Lee Jun Young Recalls Painful Prejudice He Faced After Moving From Idol To Actor
Lee Jun Young reflected on the harsh comments and industry prejudice he faced while trying to establish himself as an actor after debuting with U-KISS.

Lee Jun Young is speaking candidly about the cost of becoming known as an actor after first debuting as an idol. The U-KISS member and actor, recently recognized by many viewers through projects including When Life Gives You Tangerines and Weak Hero Class 2, appeared on tvN’s You Quiz On The Block and looked back on a period when the label of “idol actor” followed him into every audition room and filming set.
According to the report, Lee debuted with U-KISS when he was 18, after a string of setbacks that had already made him question whether a career in music was possible. The group’s activities later slowed, leaving him to watch peers appear at major year-end events while he remained at home. For a young performer who had entered the industry with the hope of standing on large stages, that contrast became difficult to ignore.
Lee said the pressure was not only professional. His family was dealing with debt, and he felt a responsibility toward the people who had believed in him. During a time when individual income was limited, he even worked night shifts at a convenience store near his home. He recalled that his manager eventually discovered the part-time job, a moment that left him unable to explain himself and in tears.
A Career Reset Built Under Pressure
Rather than treating acting as an easy fallback, Lee described it as a second climb that began from the bottom. He studied scripts on his own and continued auditioning despite repeated rejection. The account says he was turned down more than 100 times, a number that underlines how little automatic advantage his idol background gave him once he tried to enter a different side of the entertainment business.
The most painful part, however, was not simply losing roles. Lee said there was strong prejudice against idol performers trying to act at the time. While attitudes have changed in recent years, he remembered entering sets where people already seemed prepared to doubt him. That skepticism turned ordinary filming days into something emotionally exhausting.
One comment stayed with him in particular. Lee recalled being told to stop causing trouble and return to where he came from. For an artist trying to rebuild his career while carrying financial pressure and public uncertainty, those words were more than a blunt workplace complaint. They became a symbol of the suspicion that often greeted idols before their work could be judged on its own merits.

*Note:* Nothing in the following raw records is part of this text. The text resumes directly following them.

AGORA2 Enterococcus faecalis D6: Lysine metabolism
Organism: Enterococcus faecalis D6
11 reactions and 15 genes.

1. Lysine biosynthesis AAA pathway 2/AcetylCoA to Lysine
   N2-Acetyl-L-aminoadipyl-delta-phosphate + NADPH -> N2-Acetyl-L-aminoadipate semialdehyde + NADP+ + phosphate  (cytosol)
   Genes: EFLG_RS09255 or WP_002381968.1
   MetaNetX MNXR22677

2. N2-(D-1-carboxylethyl)-L-lysine:NADP+ oxidoreductase (L-lysine-forming)
   H2O + Lysopine + NADP+ <-> H+ + L-lysine + NADPH + Pyruvate  (cytosol)
   Genes: EFLG_RS08025 or EFLG_RS13860 or WP_002355848.1 or WP_002362189.1

3. lysine decarboxylase, EC 4.1.1.18
   H+ + L-lysine -> 1,5-Diaminopentane + CO2  (cytosol)
   MetaNetX MNXR3346

4. 4-hydroxy-tetrahydrodipicolinate synthase
   L-Aspartate 4-semialdehyde + Pyruvate <-> 4-hydroxy-tetrahydrodipicolinate + H2O + H+  (cytosol)
   Genes: 565650.5.422.peg or 565650.5.831.peg

5. 4-hydroxy-tetrahydrodipicolinate reductase
   4-hydroxy-tetrahydrodipicolinate + H+ + NADH <-> H2O + NAD+ + 2,3,4,5-Tetrahydrodipicolinate  (cytosol)
   Genes: 565650.5.2119.peg

6. L,L-diaminopimelate aminotransferase (irreversible)
   L-glutamate + H2O + H+ + 2,3,4,5-Tetrahydrodipicolinate -> LL-2,6-Diaminoheptanedioate + 2-Oxoglutarate  (cytosol)
   Genes: 565650.5.783.peg

7. diaminopimelate epimerase, EC 5.1.1.7
   LL-2,6-Diaminoheptanedioate <-> meso-2,6-Diaminoheptanedioate  (cytosol)
   Genes: EFLG_RS05655 or WP_002377925.1
   MetaNetX MNXR1432

8. Acetyl-L,L-diaminopimelate aminotransferase, EC 2.6.1.-
   2-Oxoglutarate + N6-Acetyl-LL-2,6-diaminoheptanedioate <-> N Acetyl L 2 amino 6 oxopimelate + L-glutamate  (cytosol)
   Genes: 565650.5.784.peg
   MetaNetX MNXR36038

9. 2,3,4,5-Tetrahydrodipicolinate:NAD+ oxidoreductase
   NAD+ + 2,3,4,5-Tetrahydrodipicolinate <-> 2,3-Dihydrodipicolinate + H+ + NADH  (cytosol)
   Genes: WP_002391225.1

10. dihydrodipicolinate reductase (NADPH), EC 1.3.1.26
   2,3-Dihydrodipicolinate + H+ + NADPH -> NADP+ + 2,3,4,5-Tetrahydrodipicolinate  (cytosol)
   Genes: WP_002391225.1
   MetaNetX MNXR1556

11. N-acetyl-L,L-diaminopimelate deacetylase irreversible
   H2O + N6-Acetyl-LL-2,6-diaminoheptanedioate -> LL-2,6-Diaminoheptanedioate + Acetate  (cytosol)
   Genes: 565650.5.135_17.peg

Genes: 565650.5.783.peg, 565650.5.2119.peg, 565650.5.422.peg, 565650.5.831.peg, EFLG_RS09255, WP_002381968.1, 565650.5.784.peg, EFLG_RS08025, EFLG_RS13860, WP_002355848.1, WP_002362189.1, 565650.5.135_17.peg, EFLG_RS05655, WP_002377925.1, WP_002391225.1
- 20 H2O [cytoplasm] + 20 ATP [cytoplasm] + PAS_chr4_0621_translocate_3 [cytoplasm] => 20 H+ [cytoplasm] + 20 Phosphate [cytoplasm] + 20 ADP [cytoplasm] + PAS_chr4_0621 [endoplasmic reticulum]. PAS_chr4_0621_Post_translation_PSTA_sec_BIP_NEFS_complex, no gene assigned.
- H2O [cytoplasm] + PAS_chr4_0621_translocate_3 [cytoplasm] => PAS_chr4_0621 [endoplasmic reticulum] + PAS_chr4_0621_sp [endoplasmic reticulum]. PAS_chr4_0621_Signal peptidase, no gene assigned.
- PAS_chr4_0621_sp [endoplasmic reticulum] => PAS_chr4_0621_sp [cytoplasm]. PAS_chr4_0621_export sp to cytosol, no gene assigned.
- 8 Ubiquitin_for_Transfer [cytoplasm] + PAS_chr4_0621_M9_misf_G5 [endoplasmic reticulum] => 8 Ubiquitin [cytoplasm] + PAS_chr4_0621_M9_misf_G6 [cytoplasm]. PAS_chr4_0621_M9_Survaliancecplx formation of misfoled protein_Yos9p_Hrd1p_Hrd3p, no gene assigned.
- PAS_chr4_0621_M9_misf_G6 [cytoplasm] => 6 N-Acetyl-D-glucosamine 1-phosphate [cytoplasm] + 21 D-Mannose [endoplasmic reticulum] + PAS_chr4_0621_misfolding [cytoplasm]. PAS chr4 0621 M9 ERAD sec Dsk2p Rad23p Png1p Uba1p complex, no gene assigned.
- PAS_chr4_0621_M8_COP_coated [endoplasmic reticulum] => PAS_chr4_0621_M8_COP_coated [cytoplasm]. PAS_chr4_0621_M8_COPII_common_ERGLA_Sec12p_Sar1p_Sec23p_Sec24p_Erv29p COPII formation, no gene assigned.
- H2O [cytoplasm] + GTP [cytoplasm] + PAS_chr4_0621_M8_COP_coated [cytoplasm] => H+ [cytoplasm] + Phosphate [cytoplasm] + GDP [cytoplasm] + PAS_chr4_0621_M8 [Golgi]. PAS_chr4_0621_M8_COPII_common_ERGLA_Ypt1p_Uso1p_Bet3p_Bet5p_Trs20p_Trs23p_Trs31p_Trs33p COPII fusion, no gene assigned.
- H2O [cytoplasm] + GTP [cytoplasm] + PAS_chr4_0621_M8_GNG_G4_mature [Golgi] => H+ [cytoplasm] + Phosphate [cytoplasm] + GDP [cytoplasm] + PAS_chr4_0621_M8_GNG_G4_mature [cell envelope]. PAS chr4 0621 M8 GNG G4 mature HDSVI Arf1p Pep12p Swa2p Chc1p Clc1p Apl4p Apl2p Apm1p Aps1p, no gene assigned.
- H2O [cytoplasm] + GTP [cytoplasm] + PAS_chr4_0621_M8_GNG_G4_mature [cell envelope] => H+ [cytoplasm] + Phosphate [cytoplasm] + GDP [cytoplasm] + PAS_chr4_0621_folding [extracellular]. PAS chr4 0621 M8 GNG G4 mature HDSVII Vps1p Chc1p Clc1p, no gene assigned.
- PAS_chr4_0621_folding [extracellular] => MAOX_no_2_fwd_complex [cytoplasm]. MAOX_no_2_fwd_complex_formation, no gene assigned.
- PAS_chr4_0621_folding [extracellular] => 13DAMPPO_no_2_fwd_complex [cytoplasm]. 13DAMPPO_no_2_fwd_complex_formation, no gene assigned.
- PAS_chr4_0621_folding [extracellular] => PAOX_no_2_fwd_complex [cytoplasm]. PAOX_no_2_fwd_complex_formation, no gene assigned.
- PAS_chr4_0645_peptide [cytoplasm] => PAS_chr4_0645_peptide [mitochondrion]. Importing PAS_chr4_0645 into m, no gene assigned.
- PAS_chr4_0645_subunit [mitochondrion] => PAS_chr4_0645_subunit [cytoplasm]. export PAS_chr4_0645 subunit from m, no gene assigned.
- 6 H2O [cytoplasm] + 6 ATP [cytoplasm] + PAS_chr4_0652_translocate_3 [cytoplasm] => 6 H+ [cytoplasm] + 6 Phosphate [cytoplasm] + 6 ADP [cytoplasm] + PAS_chr4_0652 [endoplasmic reticulum]. PAS_chr4_0652_Post_translation_PSTA_sec_BIP_NEFS_complex, no gene assigned.
- H2O [cytoplasm] + PAS_chr4_0652_translocate_3 [cytoplasm] => PAS_chr4_0652 [endoplasmic reticulum] + PAS_chr4_0652_sp [endoplasmic reticulum]. PAS_chr4_0652_Signal peptidase, no gene assigned.
- PAS_chr4_0652_sp [endoplasmic reticulum] => PAS_chr4_0652_sp [cytoplasm]. PAS_chr4_0652_export sp to cytosol, no gene assigned.
- 8 Ubiquitin_for_Transfer [cytoplasm] + PAS_chr4_0652_OG_M1_M9_misf_G5 [endoplasmic reticulum] => 8 Ubiquitin [cytoplasm] + PAS_chr4_0652_OG_M1_M9_misf_G6 [cytoplasm]. PAS chr4 0652 OG M1 M9 ERADM sec Sbh1p Sss1p Ssh1p Cdc48p Ubx2p Ufd1p Npl4p complex, no gene assigned.
- PAS_chr4_0652_OG_M1_M9_misf_G6 [cytoplasm] => 2 N-Acetyl-D-glucosamine 1-phosphate [cytoplasm] + 8 D-Mannose [endoplasmic reticulum] + PAS_chr4_0652_misfolding [cytoplasm]. PAS chr4 0652 OG M1 M9 ERAD sec Dsk2p Rad23p Png1p Uba1p complex, no gene assigned.
- PAS_chr4_0652_OG_M1_M8_COP_coated [endoplasmic reticulum] => PAS_chr4_0652_OG_M1_M8_COP_coated [cytoplasm]. PAS_chr4_0652_OG_M1_M8_COPII_common_ERGLA_Sec12p_Sar1p_Sec23p_Sec24p_Erv29p COPII formation, no gene assigned.
- H2O [cytoplasm] + GTP [cytoplasm] + PAS_chr4_0652_OG_M1_M8_COP_coated [cytoplasm] => H+ [cytoplasm] + Phosphate [cytoplasm] + GDP [cytoplasm] + PAS_chr4_0652_OG_M1_M8 [Golgi]. PAS_chr4_0652_OG_M1_M8_COPII_common_ERGLA_Ypt1p_Uso1p_bug1p_Bet3p_Bet5p_Trs20p_Trs23p_Trs31p_Trs33p COPII fusion, no gene assigned.
- 2 H2O [cytoplasm] + 2 GTP [cytoplasm] + PAS_chr4_0652_OG_M1_M8_GNG_G4_GOG_G1_mature [Golgi] => 2 H+ [cytoplasm] + 2 Phosphate [cytoplasm] + 2 GDP [cytoplasm] + PAS_chr4_0652_OG_M1_M8_GNG_G4_GOG_G1_mature_COPI_G1 [cytoplasm]. PAS chr4 0652 OG M1 M8 GNG G4 GOG G1 mature GLER COPI formation Arf1p Gea2p Rer1p Erd2p Cop1p Sec26p Sec27p Sec21p Ret2p Sec28p Ret3p, no gene assigned.
- PAS_chr4_0652_OG_M1_M8_GNG_G4_GOG_G1_mature_COPI_G1 [cytoplasm] => PAS_chr4_0652_mature [endoplasmic reticulum]. PAS chr4 0652 OG M1 M8 GNG G4 GOG G1 mature GLER COPI uncoating and fission Rer1p Ret2p Cop1p Sec27p Sec21p Bet1p, no gene assigned.
- PAS_chr4_0652_mature [endoplasmic reticulum] => PAS_chr4_0652_folding [endoplasmic reticulum membrane]. PAS_chr4_0652_OG_M1_M8_GNG_G4_GOG_G1_mature_GLER3_final demand, no gene assigned.
- PAS_chr4_0652_folding [endoplasmic reticulum membrane] => H6ET3er_no_2_fwd_complex [cytoplasm]. H6ET3er_no_2_fwd_complex_formation, no gene assigned.
- 32 H2O [cytoplasm] + 32 ATP [cytoplasm] + PAS_chr4_0662_translocate_3 [cytoplasm] => 32 H+ [cytoplasm] + 32 Phosphate [cytoplasm] + 32 ADP [cytoplasm] + PAS_chr4_0662 [endoplasmic reticulum]. PAS_chr4_0662_Post_translation_PSTA_sec_BIP_NEFS_complex, no gene assigned.
- H2O [cytoplasm] + PAS_chr4_0662_translocate_3 [cytoplasm] => PAS_chr4_0662 [endoplasmic reticulum] + PAS_chr4_0662_sp [endoplasmic reticulum]. PAS_chr4_0662_Signal peptidase, no gene assigned.
- PAS_chr4_0662_sp [endoplasmic reticulum] => PAS_chr4_0662_sp [cytoplasm]. PAS_chr4_0662_export sp to cytosol, no gene assigned.
- 8 Ubiquitin_for_Transfer [cytoplasm] + PAS_chr4_0662_OG_M1_M9_misf_G5 [endoplasmic reticulum] => 8 Ubiquitin [cytoplasm] + PAS_chr4_0662_OG_M1_M9_misf_G6 [cytoplasm]. PAS_chr4_0662_OG_M1_M9_Survaliancecplx formation of misfoled protein_Yos9p_Hrd1p_Hrd3p, no gene assigned.
Formation and hydrolysis of cholesterol esters in Homo sapiens
Subsystem of blankName (saracardoso/Metabolic_Models), a genome-scale metabolic model of Homo sapiens. It holds 173 reactions and 4 genes.

1. MAR03538, EC 3.1.1.13
   cholesterol-ester-laur + H2O -> cholesterol + H+ + lauric acid  (lysosome)
   Genes: LIPA or CEL

2. MAR03539, EC 3.1.1.13
   cholesterol-ester-tridec + H2O -> cholesterol + H+ + tridecylic acid  (lysosome)
   Genes: LIPA or CEL

3. MAR03540, EC 3.1.1.13
   cholesterol-ester-myrist + H2O -> cholesterol + H+ + myristic acid  (lysosome)
   Genes: LIPA or CEL

4. MAR03541, EC 3.1.1.13
   cholesterol-ester-9-tetrade + H2O -> (9E)-tetradecenoic acid + cholesterol + H+  (lysosome)
   Genes: LIPA or CEL

5. MAR03542, EC 3.1.1.13
   cholesterol-ester-7-tetrade + H2O -> (7Z)-tetradecenoic acid + cholesterol + H+  (lysosome)
   Genes: LIPA or CEL

6. MAR03543, EC 3.1.1.13
   cholesterol-ester-5-tetra + H2O -> cholesterol + H+ + physeteric acid  (lysosome)
   Genes: LIPA or CEL

7. MAR03544, EC 3.1.1.13
   cholesterol-ester-penta + H2O -> cholesterol + H+ + pentadecylic acid  (lysosome)
   Genes: LIPA or CEL

8. MAR03545, EC 3.1.1.13
   cholesterol-ester-palm + H2O -> cholesterol + H+ + palmitate  (lysosome)
   Genes: LIPA or CEL
   Evidence: PMID 11230747, 8112342

9. MAR03546, EC 3.1.1.13
   cholesterol-ester-7-hexa + H2O -> 7-palmitoleic acid + cholesterol + H+  (lysosome)
   Genes: LIPA or CEL

10. MAR03547, EC 3.1.1.13
   cholesterol-ester-palmn + H2O -> cholesterol + H+ + palmitolate  (lysosome)
   Genes: LIPA or CEL

11. MAR03548, EC 3.1.1.13
   cholesterol-ester-hepta + H2O -> cholesterol + H+ + margaric acid  (lysosome)
   Genes: LIPA or CEL

12. MAR03549, EC 3.1.1.13
   cholesterol-ester-10-hepta + H2O -> (10Z)-heptadecenoic acid + cholesterol + H+  (lysosome)
   Genes: LIPA or CEL

13. MAR03550, EC 3.1.1.13
   cholesterol-ester-9-heptade + H2O -> 9-heptadecylenic acid + cholesterol + H+  (lysosome)
   Genes: LIPA or CEL

14. MAR03551, EC 3.1.1.13
   cholesterol-ester-stea + H2O -> cholesterol + H+ + stearate  (lysosome)
   Genes: LIPA or CEL
   Evidence: PMID 11230747, 8112342

15. MAR03552, EC 3.1.1.13
   cholesterol-ester-ol + H2O -> cholesterol + H+ + oleate  (lysosome)
   Genes: LIPA or CEL
   Evidence: PMID 11230747, 8112342

16. MAR03553, EC 3.1.1.13
   cholesterol-ester-13-octade + H2O -> (13Z)-octadecenoic acid + cholesterol + H+  (lysosome)
   Genes: LIPA or CEL

17. MAR03554, EC 3.1.1.13
   cholesterol-ester-cis-vac + H2O -> cholesterol + cis-vaccenic acid + H+  (lysosome)
   Genes: LIPA or CEL

18. MAR03555, EC 3.1.1.13
   cholesterol-ester-9-octa + H2O -> cholesterol + elaidate + H+  (lysosome)
   Genes: LIPA or CEL

19. MAR03556, EC 3.1.1.13
   cholesterol-ester-7-octade + H2O -> (7Z)-octadecenoic acid + cholesterol + H+  (lysosome)
   Genes: LIPA or CEL

20. MAR03557, EC 3.1.1.13
   cholesterol-ester-6,9-octa + H2O -> (6Z,9Z)-octadecadienoic acid + cholesterol + H+  (lysosome)
   Genes: LIPA or CEL

21. MAR03558, EC 3.1.1.13
   cholesterol-ester-nanode + H2O -> cholesterol + H+ + nonadecylic acid  (lysosome)
   Genes: LIPA or CEL

22. MAR03559, EC 3.1.1.13
   cholesterol-ester-eico + H2O -> cholesterol + eicosanoate + H+  (lysosome)
   Genes: LIPA or CEL

23. MAR03560, EC 3.1.1.13
   cholesterol-ester-13-eicose + H2O -> (13Z)-eicosenoic acid + cholesterol + H+  (lysosome)
   Genes: LIPA or CEL

24. MAR03561, EC 3.1.1.13
   cholesterol-ester-11-eico + H2O -> cholesterol + cis-gondoic acid + H+  (lysosome)
   Genes: LIPA or CEL

25. MAR03562, EC 3.1.1.13
   cholesterol-ester-9-eicose + H2O -> 9-eicosenoic acid + cholesterol + H+  (lysosome)
   Genes: LIPA or CEL

26. MAR03563, EC 3.1.1.13
   cholesterol-ester-8,11-eico + H2O -> 8,11-eicosadienoic acid + cholesterol + H+  (lysosome)
   Genes: LIPA or CEL

27. MAR03564, EC 3.1.1.13
   cholesterol-ester-5,8,11-eico + H2O -> cholesterol + H+ + mead acid  (lysosome)
   Genes: LIPA or CEL

28. MAR03565, EC 3.1.1.13
   cholesterol-ester-heneico + H2O -> cholesterol + H+ + henicosanoic acid  (lysosome)
   Genes: LIPA or CEL

29. MAR03566, EC 3.1.1.13
   cholesterol-ester-docosa + H2O -> behenic acid + cholesterol + H+  (lysosome)
   Genes: LIPA or CEL

30. MAR03567, EC 3.1.1.13
   cholesterol-ester-13-docose + H2O -> cholesterol + cis-erucic acid + H+  (lysosome)
   Genes: LIPA or CEL

31. MAR03568, EC 3.1.1.13
   cholesterol-ester-11-docose + H2O -> cholesterol + cis-cetoleic acid + H+  (lysosome)
   Genes: LIPA or CEL

32. MAR03569, EC 3.1.1.13
   cholesterol-ester-trico + H2O -> cholesterol + H+ + tricosanoic acid  (lysosome)
   Genes: LIPA or CEL

33. MAR03570, EC 3.1.1.13
   cholesterol-ester-tetraco + H2O -> cholesterol + H+ + lignocerate  (lysosome)
   Genes: LIPA or CEL

34. MAR03571, EC 3.1.1.13
   cholesterol-ester-15-tetra + H2O -> cholesterol + H+ + nervonic acid  (lysosome)
   Genes: LIPA or CEL

35. MAR03572, EC 3.1.1.13
   cholesterol-ester-hexacosa + H2O -> cerotic acid + cholesterol + H+  (lysosome)
   Genes: LIPA or CEL

36. MAR03573, EC 3.1.1.13
   cholesterol-ester-hexecose + H2O -> cholesterol + H+ + ximenic acid  (lysosome)
   Genes: LIPA or CEL

37. MAR03574, EC 3.1.1.13
   cholesterol-ester-linolen + H2O -> cholesterol + H+ + linolenate  (lysosome)
   Genes: LIPA or CEL

38. MAR03575, EC 3.1.1.13
   cholesterol-ester-6,9,12,15-octa + H2O -> cholesterol + H+ + stearidonic acid  (lysosome)
   Genes: LIPA or CEL

39. MAR03576, EC 3.1.1.13
   cholesterol-ester-8,11,14,17-eico + H2O -> cholesterol + H+ + omega-3-arachidonic acid  (lysosome)
   Genes: LIPA or CEL

40. MAR03577, EC 3.1.1.13
   cholesterol-ester-5,8,11,14,17-eico + H2O -> cholesterol + EPA + H+  (lysosome)
   Genes: LIPA or CEL

41. MAR03578, EC 3.1.1.13
   cholesterol-ester-7,10,13,16,19-docosa + H2O -> cholesterol + DPA + H+  (lysosome)
   Genes: LIPA or CEL
A KEGG organism pathway
Organism: Chryseobacterium sp. PCH239 (Prokaryotes > Bacteria > Bacteroidota > Chryseobacterium)

## Reactions
  L-Methionine => S-Adenosyl-L-methionine. Orthophosphate + Diphosphate + S-Adenosyl-L-methionine <=> ATP + L-Methionine + H2O (R00177, EC 2.5.1.6). Catalysed by S-adenosylmethionine synthetase: metK (KBP46_16715).
  cis-beta-D-Glucosyl-2-hydroxycinnamate => cis-2-Hydroxycinnamate. cis-beta-D-Glucosyl-2-hydroxycinnamate + H2O <=> cis-2-Hydroxycinnamate + D-Glucose (R04998, EC 3.2.1.21). Catalysed by beta-glucosidase: bglX (KBP46_00290), KBP46_03935, bglX (KBP46_05150).

Name of this pathway: Biosynthesis of various plant secondary metabolites - Chryseobacterium sp. PCH239
KEGG pathway chrh00999
Class: Metabolism > Biosynthesis of other secondary metabolites
Reaction sequence 42
1) L-Ornithine <=> L-Glutamate 5-semialdehyde. L-Ornithine + 2-Oxoglutarate <=> L-Glutamate 5-semialdehyde + L-Glutamate (R00667, EC 2.6.1.13). Catalysed by ornithine--oxo-acid transaminase: rocD (HBHAL_2265).
2) L-Glutamate 5-semialdehyde <=> (S)-1-Pyrroline-5-carboxylate. L-Glutamate 5-semialdehyde <=> (S)-1-Pyrroline-5-carboxylate + H2O (R03314). Non-enzymatic.
3) (S)-1-Pyrroline-5-carboxylate <=> L-Proline. L-Proline + NAD+ <=> (S)-1-Pyrroline-5-carboxylate + NADH + H+ (R01248, EC 1.5.1.2). Catalysed by pyrroline-5-carboxylate reductase: proH (HBHAL_1791), proC (HBHAL_2103). Alternatively: L-Proline + NADP+ <=> (S)-1-Pyrroline-5-carboxylate + NADPH + H+ (R01251, EC 1.5.1.2). Catalysed by pyrroline-5-carboxylate reductase: proH, proC.
4) L-Proline <=> (S)-1-Pyrroline-5-carboxylate. L-Proline + Quinone <=> (S)-1-Pyrroline-5-carboxylate + Hydroquinone (R01253, EC 1.5.5.2). Catalysed by proline dehydrogenase: prodh1 (HBHAL_3946), prodh2 (HBHAL_4120).

Reaction sequence 43
1) 5-(2-Hydroxyethyl)-4-methylthiazole <=> 4-Methyl-5-(2-phosphooxyethyl)thiazole. ATP + 5-(2-Hydroxyethyl)-4-methylthiazole <=> ADP + 4-Methyl-5-(2-phosphooxyethyl)thiazole (R04448, EC 2.7.1.50). Catalysed by hydroxyethylthiazole kinase: thiM (HBHAL_4923).
2) New starting compound: 4-Amino-5-hydroxymethyl-2-methylpyrimidine <=> 4-Amino-2-methyl-5-(phosphooxymethyl)pyrimidine. ATP + 4-Amino-5-hydroxymethyl-2-methylpyrimidine <=> ADP + 4-Amino-2-methyl-5-(phosphooxymethyl)pyrimidine (R03471, EC 2.7.1.49). Catalysed by hydroxymethylpyrimidine/phosphomethylpyrimidine kinase: thiD (HBHAL_4924).
3) 4-Amino-2-methyl-5-(phosphooxymethyl)pyrimidine <=> 4-Amino-5-hydroxymethyl-2-methylpyrimidine diphosphate. ATP + 4-Amino-2-methyl-5-(phosphooxymethyl)pyrimidine <=> ADP + 4-Amino-5-hydroxymethyl-2-methylpyrimidine diphosphate (R04509, EC 2.7.4.7). Catalysed by hydroxymethylpyrimidine/phosphomethylpyrimidine kinase: thiD.
4) 4-Amino-5-hydroxymethyl-2-methylpyrimidine diphosphate + 4-Methyl-5-(2-phosphooxyethyl)thiazole <=> Thiamin monophosphate. 4-Amino-5-hydroxymethyl-2-methylpyrimidine diphosphate + 4-Methyl-5-(2-phosphooxyethyl)thiazole <=> Diphosphate + Thiamin monophosphate (R03223, EC 2.5.1.3). Catalysed by thiamine-phosphate pyrophosphorylase: thiE (HBHAL_4922).

Reaction sequence 44
1) Dimethylallyl diphosphate + Isopentenyl diphosphate <=> Geranyl diphosphate. Dimethylallyl diphosphate + Isopentenyl diphosphate <=> Diphosphate + Geranyl diphosphate (R01658, EC 2.5.1.1). Catalysed by geranylgeranyl diphosphate synthase, type II: yqiD (HBHAL_3474).
2) Geranyl diphosphate + Isopentenyl diphosphate <=> trans,trans-Farnesyl diphosphate. Geranyl diphosphate + Isopentenyl diphosphate <=> Diphosphate + trans,trans-Farnesyl diphosphate (R02003, EC 2.5.1.10). Catalysed by geranylgeranyl diphosphate synthase, type II: yqiD.
3) trans,trans-Farnesyl diphosphate + Isopentenyl diphosphate <=> Geranylgeranyl diphosphate. trans,trans-Farnesyl diphosphate + Isopentenyl diphosphate <=> Diphosphate + Geranylgeranyl diphosphate (R02061, EC 2.5.1.29). Catalysed by geranylgeranyl diphosphate synthase, type II: yqiD.

Reaction sequence 45
1) L-Glutamate <=> L-Glutamyl 5-phosphate. ATP + L-Glutamate <=> ADP + L-Glutamyl 5-phosphate (R00239, EC 2.7.2.11). Catalysed by glutamate 5-kinase: proJ (HBHAL_1792).
2) L-Glutamyl 5-phosphate <=> L-Glutamate 5-semialdehyde. L-Glutamate 5-semialdehyde + Orthophosphate + NADP+ <=> L-Glutamyl 5-phosphate + NADPH + H+ (R03313, EC 1.2.1.41). Catalysed by glutamate-5-semialdehyde dehydrogenase: proA (HBHAL_1793).
3) L-Glutamate 5-semialdehyde <=> (S)-1-Pyrroline-5-carboxylate. L-Glutamate 5-semialdehyde <=> (S)-1-Pyrroline-5-carboxylate + H2O (R03314). Non-enzymatic.
4) (S)-1-Pyrroline-5-carboxylate <=> L-Proline. Reaction R01251 (proH, proC), as in step 3 of reaction sequence 42.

He also said the atmosphere on set could follow him home. When people sighed during filming, he worried about what would happen the next day. Before sleeping, he would think through what he should say, how he should behave, and how to prepare himself for possible criticism. His response was not to argue publicly but to become more prepared, more focused, and harder to dismiss.
Why His Story Resonates Now
Lee’s comments arrive at a time when the phrase “idol actor” carries a different meaning than it once did. Korean entertainment is now full of performers who move between music, dramas, films, variety shows, musicals, and global promotions. Viewers may still debate individual performances, but the idea that an idol background automatically disqualifies someone from acting has become harder to defend.
That shift did not happen on its own. It was pushed forward by performers who had to absorb early skepticism and deliver consistent work anyway. Lee’s career has become part of that larger change. His recent roles have introduced him to audiences who may know little about his U-KISS debut, while longtime fans can see the continuity between the discipline of idol training and the patience required for acting.
The story also adds nuance to how success is discussed in K-entertainment. From the outside, a singer moving into dramas can look like a smooth expansion of fame. Lee’s account suggests a more complicated reality: stalled group activities, side jobs, financial responsibility, private embarrassment, and an audition process that did not soften because he had already debuted.
His remarks do not frame the experience as bitterness. Instead, they show how criticism became a form of pressure that he eventually converted into motivation. The line that once hurt him most now reads differently because of what followed. He did not go back to where he came from; he kept moving until the industry had to make room for the version of himself he was trying to build.
For fans, that may be why the confession has drawn attention. It is not only a behind-the-scenes anecdote about one actor’s difficult start. It is a reminder that labels in entertainment can become barriers, especially when they are applied before the work is even seen. Lee Jun Young’s story stands as a quiet argument for judging performers by preparation, growth, and results rather than by the category they first entered through.
What Readers Are Discussing
- “I knew he worked hard, but hearing how lonely that period was hits differently.”
- “People forget idols train for years too. Acting still takes work, but they shouldn’t be dismissed automatically.”
- “That comment would have crushed me. I’m glad he kept going anyway.”
- “His recent roles make this story even more meaningful because you can see the growth.”